Викентий Павлович до сих пор не встречал недавно назначенного нового начальника губернского военного гарнизона. Для своей высокой должности он был молод, но взгляд его был спокойно-уверенным, твёрдым, мундир на крепкой, высокой фигуре сидел, как влитой. Нельзя было не заметить, что он очень похож на своего отца — военного министра, цинкографические и фототипные изображения которого были хорошо известны. О генерал-адъютанте Суходолине мнение у людей складывалось не однозначное. После Японской войны в армии царил упадок духа, анархия. Став во главе Военного ведомства, Суходолин решительно провёл ряд важных реформ, превративших армию из «вооружённого бессилия» в «вооружённую силу». Но, в то же время, у него была репутация человека легкомысленного, даже ветреного… Кто знает, не унаследовал ли сын черты характера отца — и те, и другие? Петрусенко слышал и о том, что полковник отличный стратег и организатор, и о том, что гуляка он тоже знатный…
— Да, господин полковник, вы правы, меня интересует Александр Игнатьевич Коринцев. Позавчера он смело задержал преступника, спас девушку. А вчера я узнал, что и сам был осуждён за убийство. И вскоре помилован подчистую. Согласитесь, не часто так бывает.
Полковник улыбнулся:
— Вы, небось, его спрашивали? А он отказался рассказать?
— Верно, — подтвердил Петрусенко. — А поскольку эту таинственную историю связывают с вами…
— Я всё вам расскажу, — кивнул Суходолин. — Александр человек сдержанный, слова лишнего в свою похвалу не скажет. Для меня же — это долг… Давайте, Викентий Павлович, присядем рядом, сюда, — он указал на кожаный диванчик у стены, достал массивный серебряный портсигар. — Курить позволите?
— Сам составлю вам компанию. Нет, нет, благодарю, я трубочку… Что ж, я готов слушать.
— Несколько лет до назначения сюда я служил обер-офицером при штабе великого князя Сергея Михайловича. Если помните, он ещё в 1905 году заменил в артиллерии своего больного отца — генерал-фельдцейхмейстера великого князя Михаила Николаевича. Великий князь Сергей Михайлович стал генерал-инспектором всей артиллерии. Он — великолепный знаток своего дела и очень требовательный начальник. Скрыть от него ничего невозможно. Представляете, он знает и помнит достоинства и недостатки каждого из сотен дивизионных и батарейных командиров, а зачастую — и старших офицеров! Я рад, что служил под началом этого прекрасного военоначальника. Многому научился и стараюсь подражать ему. Да…
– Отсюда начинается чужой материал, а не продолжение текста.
Column: mmc6.xlsx-SKNMC_downregulated_genes-Gene_name
Caption: a handful of genes with GGAA repeats located within their promoters (Figure S4D and **Table S5**)  Table S5. All genes that were up- or downregulated (1.5-fold, p value <0.01) by overexpression of KRAB-ZFA in SKNMC, A673, or HEK293T, related to Figure 3
Genes (1370): KLF7, PBRM1, WNT10B, MATN4, PAWR, NOC3L, GNGT2, BORA, TXLNG, LHFPL6, VAMP2, PROK2, C2orf68, CBR4, FAM162A, ZNF460, GTF2H3, RAD52, ANKRD44, PRKAB2, CDH23, NHLRC2, CBX8, NPW, SPATA6L, PARP8, BDP1, SOX6, PRLR, SCNN1G, PRIMPOL, DHFR2, USP25, N4BP2, KRT25, HMGN5, ATG2B, AADACL4, TRPM8, CDCA7L, TUBE1, DMTF1, ATP2B3, CMKLR2, SHANK1, NR0B1, RPF2, COL16A1, NCAM2, MAK16, ATIC, SH3GL3, HDAC4, TATDN1, OPLAH, GLI1, CCND1, CPEB4, HAP1, TMEM42, CREG1, DEPDC4, RAB26, CCDC171, UQCC3, STX17, MUC3A, GABRE, S100PBP, ZBTB7B, SLC24A3, COPS7A, ANGPTL4, SERPINF1, C4orf17, VCAM1, FAT4, ZFP62, XRCC3, UBXN8, DUSP9, GPD1L, ATF5, SFMBT2, WDR12, GALNT17, PLCB2, GNL3, ZNF605, CDKL1, RIDA, TRMT9B, CYP4F22, FAM181B, RUVBL1, FSAF1, KLHL17, MPI, MTREX, LIN7B, LSAMP, EXOSC5, CSMD1, GABPB2, MYO10, KCNAB3, CTSK, SYTL1, STAU2, AFG2B, TIMP3, ATR, NUBPL, AFG1L, TRMT5, H1-4, CACNA1A, SPDL1, PLEKHA7, MLXIPL, RIOK1, EIF5, EGR2, PUS10, IL1RAP, TRMT10A, MECR, EML2, OTUB2, ENPEP, MROH2A, LPO, ENOX2, NDUFS7, EPRS1, SARS2, C5orf34, SNX24, LETMD1, HLCS, USP40, PRR5L, CAMSAP3, ZNF569, MTO1, ANKRD34A, CDH11, ETV5, MRPL58, HMBS, TIMM9, KCNA2, METTL15, PNOC, IDH1, DIAPH2, KMT5A, CDC42BPA, NEMP2, DUSP7, ZNF383, ADGRG2, SDHAF3, GFOD1, PAAF1, KAT14, BLVRB, SUPT20H, ADM2, GAP43, OTUD1, CETN3, IGF2BP1, OSGEPL1, FOS, TMEM178B, POU3F1, TRAPPC2, ZNF485, EPC1, DNAJC6, POLI, ETAA1, MEIOB, PRELID3A, MAFB, CCDC14, SEMA5B, CEP41, UBXN2B, PHF14, RNF141, CER1, RAD54B, DDX21, RNF113A, HNRNPDL, RAPGEF3, ARID2, DNAJC12, TLCD2, PRKD1, MRPL42, RPUSD3, TOMM20, FAM8A1, SCAPER, SLC34A2, EARS2, AP1AR, ANKRD63, CCDC7, ALPG, SLC6A15, UBL3, RAD51AP1, TSLIG3C, ERICH2, ARHGEF2, DCLRE1A, RBM39, BAHCC1, DCN, AASDHPPT, FERMT1, MSC, OCA2, SFXN4, XKR5, EXOC6, IRF2BP2, POLR1F, RFLNB, JPH1, DPF3, SLC6A9, TBX3, COG5, C8orf33, GOLGA6L9, ACACB, SNRNP48, CACNB1, GPR162, ADCK1, ZHX2, NOP58, EIF1, LMBRD2, GAR1, ZIC2, SLC30A5, GPATCH8, SCRN3, PRKCB, TMEM17, THAP6, GCFC2, ANKRD42, RECQL5, EIF2D, LYRM7, DCP1A, VPS13A, CCDC138, SLC19A3, GPR146, SLC25A37, EBAG9, DNAJA3, TRHDE, HERC4, MAPK6, NCR3LG1, HOXC11, MYO16, OMA1, ADAT2, RFXAP, ZNF565, RAMP1, CSMD3, PIF1, GFI1, GDAP1L1, TARS1, UNC5D, FRRS1, PPP2R3C, VSTM2L, DHRS3, KCTD18, DHODH, CHCHD10, ACVR2B, POLL, PTPN13, VWA8, FAR2, PCF11, CFAP107, RAP1GAP, CGGBP1, EIF4EBP1, FAM217B, MCCC1, SIAH3, ERI2, RTN4RL1, GATAD1, ATXN2L, CYFIP2, PRRX2, PLD6, PARD6B, ABRAXAS1, KIFC2, CEACAM21, GLG1, KASH5, DENR, ZNF630, ARF3, RPP25L, GTF2H2, WRN, TRA2A, CRYL1, CDK5RAP1, GDAP1, ITPR1, HIRIP3, RWDD2B, TWIST1, NIFK, PAX7, NOTUM, PRPSAP2, RAB3IP, FABP6, OAS1, AKNA, CCK, TTC39C, RCL1, TMIGD2, MARK3, ETS2, BMPR1A, IARS1, IMPDH2, GYG2, HAUS4, ABITRAM, PYROXD1, MDGA1, MPP7, RREB1, RDH10, RHOT1, SNX18, DTD2, BNC2, MYC, PIP4P2, ZIC5, IL20RB, CD83, DARS1, C1orf226, TOGARAM2, SWT1, TET3, KCNQ5, IPO5, ZNF280D, ADGRA1, GOT1, PRMT3, ACTN2, SLC25A15, PEX1, RBPJL, TFAP2B, GRM2, DLG2, PTPDC1, OTX2, COQ5, WASF1, C10orf105, TOM1L1, SLC1A3, CDPF1, DUS4L, LTO1, POLR3G, BIRC7, KICS2, FBXL4, KBTBD11, TYW5, ZNF691, GABRG1, ZNF181, STC1, CHD9, TEX15, ZNF696, ADRB3, ARHGEF33, PMS2, RUNX3, KRT12, GRIK3, TADA2A, SLC35F2, ASTN2, ATXN7L1, PDSS1, SYCP2L, PHOSPHO2, OR4E2, RASGEF1B, NPTX2, SLC35E2B, C20orf96, SYT12, EPB41, C9orf40, ALDH1L2, RBM11, FAM86B1, GRIK5, E2F8, PPM1M, PRRT4, SLC16A7, HMMR, PRAMEF1, SH3YL1, NPIPA5, RNF182, NIBAN1, GNPNAT1, PCP2, KIF1A, PELI2, ZNF674, WDR5B, PADI2, FZD1, THUMPD2, TRIQK, TPBG, ANXA2R, PMS1, ERBB4, MYCL, ORC2, RCOR1, CTH, RGS7BP, CCDC152, LONP1, TSTD1, ZNF41, ATP1A1, OXLD1, PLCH1, PODXL2, PNPT1, ZNF507, KATNB1, U2SURP, RUMY2, FPGT, TMEM132B, CYP24A1, HDHD2, KIF15, GPCPD1, TADA3, ZBTB6, SLX4IP, ZBTB26, COX20, RRP15, SYT6, FAM184A, AGA, LYAR, PARD3, NKAIN2, SLC7A2, EXOC3L4, NAMPT, CSAD, TET1, FAN1, NEXMIF, XPA, ISM2, ZNF276, MCIDAS, GTPBP10, MAP2K6, NUDT11, MKKS, NHLRC3, CNTN5, ACADL, ERMP1, ORC5, CTNND2, KDSR, CHURC1, CDH4, COA5, GPR27, CRACR2B, LARS1, IL11RA, FAM184B, OXCT1, HLF, CES1, EPOR, PKP2, MRO, TFAP4, XPC, ANKS3, HIPK1, ZNF511, UBE3D, TEX13B, NICN1, CYP2R1, TMEM161B, PRAMEF2, ZBTB7C, UBE2W, BCL6, TAF1, DENND2C, NPTXR, CDK10, OSTN, CEP20, AKAP7, RBM41, DPYSL3, TIPRL, CEBPB, PAX9, SH3PXD2A, SLC44A1, DPY19L3, GPR17, NUDT10, DDN, STRBP, SKA3, TRAP1, ARL14EP, GFPT1, KIAA0586, ARAP2, PRR3, CYP2S1, YOD1, ADPRM, DPCD, TLR5, AASDH, STX16, TMEM129, CD79A, EYA2, CHCHD4, SLC7A5, RTN4IP1, INTS6, NOS1AP, GLCE, ZC3H6, NEK3, ZNF654, RAB11FIP2, PRX, WNT5A, WDSUB1, PTGER3, CAPS2, AK1, POLK, NAAA, ICAM4, GZMM, C19orf44, FEZF1, XDH, NARS1, DPH5, MIPOL1, UFSP2, HSBP1L1, MTHFD1, N4BP3, MFAP4, HPS4, PRAC1, SLC7A10, YARS1, CMBL, CACNA1I, BICRAL, GUF1, ARTN, CD55, ZNF343, RAX, LONRF1, COL27A1, FOXN2, GPAM, SYNE1, NUDT12, ZNF395, CCNB1IP1, C1orf21, AP3M2, ATP1A3, RAB24, DOCK11, CCNO, CCDC134, DET1, MBLAC2, HNRNPA1L2, MRPL48, GLI4, DUS3L, HSPA9, TRAF3, THRA, SLC23A2, POP1, SLC4A5, TMX4, UBIAD1, SHISA9, SRRM4, KCNQ4, ADRB1, IDH3A, MMAA, CEP95, ZCCHC2, MTIF2, RASAL1, COQ7, PKHD1, MTM1, SLC17A7, MSR1, PLA2G4A, KCNC3, ADGRB3, MLH1, MMAB, AR, TMEM143, FOXF2, PCGF5, TMEM91, ING5, ABHD18, SEMA3C, METAP1D, PECR, WDR17, HOXC4, GJD3, PSTPIP2, CCDC59, NAB2, LIN7A, ABHD14B, PTGR2, GYS1, WWOX, ARRDC4, STK32B, MCEE, CCDC18, THNSL1, TPCN1, IFT88, DPH6, C7, ERLIN1, RAD50, NDUFAF2, GSTA4, ODC1, BMP6, SULT2B1, PIK3R1, MYEOV, U2AF1L4, KRT10, SHISA7, MAGI2, CACNB2, C5, LOXHD1, ZBTB34, ESPL1, FKTN, NOB1, SAXO6, CLMN, ENOPH1, BNIP1, SNUPN, MID1IP1, PLXDC2, UCHL5, KSR1, GDPD1, PROM1, GATA3, AIRIM, BBS4, MRPL24, TSTD2, HAX1, PTPN5, TRIM66, TTLL6, MRPL39, MAGEF1, CEBPG, ZNF280C, FGF19, ZBED8, MRRF, RMDN1, POLR3C, PGAP2, TCP11L2, ODAD4, PRPSAP1, ASIC2, CEP83, MRPS33, QTGAL, LOC728743, DDIT3, CYB5R5, PPAT, MYOM2, WASHC1, HS3ST2, IKZF2, FGF12, C17orf58, DDX50, DHX33, CLHC1, SETD3, SLC7A1, IFT74, F3, SCMH1, ARHGAP15, LDB2, DTNBP1, CCDC125, ZSWIM6, DAPK1, TRMT1, NSMCE1, E2F5, BCAT1, KCNC4, SNAP25, NAIP, PCCA, ADCY5, ARPP21, FAM167A, PRELID3B, TMEM116, NPAS1, PPARGC1B, EDA, TIMM8A, CEBPA, FANCE, RFC4, HS3ST4, POU3F3, ZCCHC8, CLASP2, TFB1M, MTX3, BOLA3, IBTK, TG, RCHY1, APELA, FOXP2, C17orf107, RFK, GDF6, ZDHHC21, ICAM5, SUMF2, RRS1, ZNF839, ERICH5, PBX4, ZNF703, TAFA5, PPP1R1A, DYRK4, EIF2S2, XG, HOXB13, TTYH2, MRPL30, CYC1, EHHADH, DMAC1, MCUR1, STUM, RAD51D, PLPP2, LMBRD1, ELP3, SLC9A8, PDE9A, PAN2, IRAG1, ZBTB38, SGCG, ELMOD1, DDR2, FUT9, TRIB3, ALDH5A1, PER2, ALPK1, RTCA, TSEN2, PPIL6, RALYL, CDK13, NOAZFP, CLMP, TTC27, MRPL46, C15orf61, KIF27, OSBPL6, MYH15, KLF15, BCL11B, IQSEC2, ADAMTS10, LRRK2, IFT172, MRPS31, HEMK2, DEMA1, C6, PREPL, PHOSPHO1, SOS1, CARS1, PAX6, MTRR, FBXO41, ZNF783, LOC728392, TARBP1, ELN, ZNF692, CLDN15, USP44, CCNB3, LUC7L, SYN1, PALS1, NUGGC, MRPL57, TAFA2, ZKSCAN2, CEP290, ABCE1, COX19, NECAB1, MORC4, LRIG1, LSM8, METTL23, ACTR3B, ALKBH8, EXOSC8, SLC7A7, CPNE4, JARID2, MLLT10, USP2, BCL2L2, CLYBL, DUSP19, DRD1, ABI3, ZBTB2, TMEM223, FAHD2A, SLC25A21, KIF14, STEAP1, KATNAL2, BMPER, CENPK, TRIB2, BRSK2, ALDH2, MOV10L1, SCML1, WDR31, PAIP2B, PDE1B, OAF, METTL4, ITFG2, FNBP1, IQCB1, TXNL4B, PLCG2, TXNIP, SETD7, SLTM, DNPH1, MRM1, SLC18B1, ATF6, NFKBIB, CSPG5, STON1, SREK1, MATK, ZNF641, PRPH, PC, MRPS5, AGTPBP1, TRAPPC11, HEATR1, RPL22L1, CEP135, CACNA2D1, SIRT1, DBT, SMOX, NAPG, EEF1AKMT3, CARF, ZNF550, CSTF3, PGGHG, INTS13, CBX4, BRWD3, NPM3, TCEA3, TM6SF1, GLT8D2, BTF3L4, DMAC2L, NRN1, ACAT1, LARP1, UGT3A2, ZNF740, LMLN, ADGRA2, MRPS18B, ERMARD, SSH1, YPEL5, ZFAND1, LENG9, HDDC3, CIROZ, PADI1, APCDD1, COL21A1, TCTA, CARNMT1, SLC10A6, HNF4G, GXYLT1, PAQR5, KMO, TMEM186, SOSTDC1, SMPD1, REPS1, ARL4D, MDM4, POLR3B, AMER2, HRK, PREX1, OGDHL, PKNOX1, GIN1, MCRIP2, GEMIN8, PSMG1, CDK14, HECTD4, XYLT1, PROSER1, BTBD2, CEP120, HK2, TNFRSF11A, YJU2B, IRS2, MAP3K15, KIT, RAB3IL1, SPG11, DGKD, RAVER2, RBM47, MDFI, NBAS, PDCD5, CLK4, CDKL2, LRATD2, COQ8A, PNMA2, BCS1L, HES6, GRK5, MINDY2, GRIK2, TMEM70, LZTFL1, DUSP26, BRINP1, MAPT, ADRA1D, RPH3AL, TMA16, DNAJC19, CALN1, SERTM1, GALM, IGF1, CEP44, RAB3A, TENT4B, LUM, ARHGEF4, LPCAT4, MAPDA, IMPACT, TTLL12, PGLYRP2, GFRA2, NBPF3, MGAT4A, PUS1, SDR39U1, SLITRK3, FAM156B, SLITRK4, EVX2, GCHFR, GPR137B, DGAT2, GRM8, POU3F2, S1PR2, UFM1, YTHDC2, PDP2, MAMDC4, NPY5R, CPEB2, ANKMY1, FCGRT, MBTD1, LMO3, FIGN, MRPS35, COXFA4L2, FAM13A, TCEA1, CEP63, SOX12, RTKN2, ERLIN2, GRPEL2, CYP2F1, CITED2, SAG, NUDT3, WNT10A, RIOX2, NGEF, DDX59, RYR2, SAXO5, CCND2, ANAPC16, ZRANB3, ODF2, TRUB1, OBI1, KATNA1, TTC33, TRPM4, FAM216A, POLR3D, PPCDC, ZFP69, GRB10, EEF1E1, EEA1, HLTF, MATN2, AGL, RANBP3L, SOX9, TIMM44, ZNF558, CTCFL, SEPSECS, TSHZ3, AMN, NT5C, DYNC2H1, SLC38A5, NEK1, CPSF2, SLCO5A1, UPF3A, KDM7A, FLRT1, HOXD13, TMEM38A, COLGALT2, PTPRC, ADRA1A, TRAPPC6B, CFAP97, PPFIA3, ARHGAP19, IGSF21, PLPPR4, ABCA1, SNTB1, HSD17B8, TRPT1, SSBP2, RAB11FIP1, FARSB, JAKMIP2, LRRC4B, TOX2, COA4, HDDC2, IRS1, PBK, ABCB6, TMCO6, CNNM1, POLG2, SLC35A3, CALCOCO2, PAX8, NKX2-2, CLSTN2, STAR, RINL, LYSET, MAB21L3, RUBCNL, CDC42SE2, PLPP6, SIRT5, FDXACB1, KHK, PALM2AKAP2, CAPRIN2, ANKRD27, PHKA2, ALG10B, DSC1, AMPD1, SLC25A30, PCDH8, ADGRF3, METTL6, EME1, CMSS1, PIGV, PTCD2, LANCL1, TOP1MT, CES4A, CTNNA3, TSEN15, SLC4A4, TRIM25, SATB1, ACKR3, RIPOR3, DOC2A, ERFE, TMEM170B, RETREG1, CLGN, PRDM13, DNAH10, SNX30, CPS1, SLC43A1, GRP, ZP3, PXK, TRDMT1, PRMT8, FSD1L, CUL9, CDS1, NOG, CCNA1, EDEM3, EPHA3, TBC1D31, PTCHD4, NKX6-1, FBXO43, H1-0, TATDN3, MTX2, KCNG1, PM20D2, ZNF391, CEP19, ALPL, FGFBP3, MIA2, OTUD6B, RSL1D1, PCMTD2, PDE4A, GPHN, TMEM71, HJURP, P2RX5, TSPYL2, DKC1, TAF4B, LIAS, MEIS1, GOPC, ADAMTS13, PTER, RNF125, KCNH3, XAGE2, SECISBP2, KLHDC7B, DEPTOR, GAS1, VRK1, RMND5A, ABHD6, KANK3, SLIT1, VCF2, GSTM4, CSPP1, DNMBP, ERCC5, RNFT1, LETM2, DCAKD, INO80, TRIM43, CLPX, TAF1D, COQ3, STEAP2, SVEP1, L3MBTL4, MISO1, ZEB2, ZNF512B, HABP4, ACAP2, JHY, ENTR1, KRT27, ABHD10, DARS2, MTRF1, DMXL2, LPAR1, MAN2C1, C6orf120, GLDC, AARS1, ALKBH2, SLC39A4, TMEM268, TSNARE1, ESRP1, ALK, R3HDM2, MYEF2, FJX1, KLHL27, NKX2-4, AIMP1, PUS7, PTPN22, TMEM267, ANGEL2, SAMD11, RPA2, ACADSB, DHRS13, ZNF202, BORCS7, ELMOD2, CGREF1, TMEM119, HSD17B6, BEST1, UQCC6, CENPE, SDK1, WDR74, SUGCT, MPC1, RHBDD1, XPOT, LRIG2, NSG2, C4orf36, MTR, TRMT13, VAV1, ESRRB, TMEM243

Полковник сделал паузу, задумчиво раскуривая папироску с терпким приятным запахом. Он казался очень задумчив, и Викентий Павлович подумал: «Может, это только слухи о его разгульном нраве? Непохоже…». Суходолин между тем продолжил:
— Около двух лет назад, осенью, я и ещё два офицера были посланы с инспекцией наших береговых артиллерийских укреплений на северные рубежи, на Балтийское море и в Архангельск. Мы начали с Балтики, потом направились в Архангельск. А когда всё закончили, я решил съездить на Соловецкие острова. Давно, знаете ли, мечтал! Сколько слышал об этом необыкновенном месте. А разве не так? Недалеко от Полярного круга — такие памятники! Знаменитый Соловецкий монастырь Зосима и Савватия, он же — неприступная военная крепость. Слыхал я, что там и природа совершенно необыкновенная: словно среди северной тундры — уголок центральной России.… Нет, не мог я уехать из Архангельска, не побывав на Соловках, ведь оттуда до них часа два морем — рукой подать!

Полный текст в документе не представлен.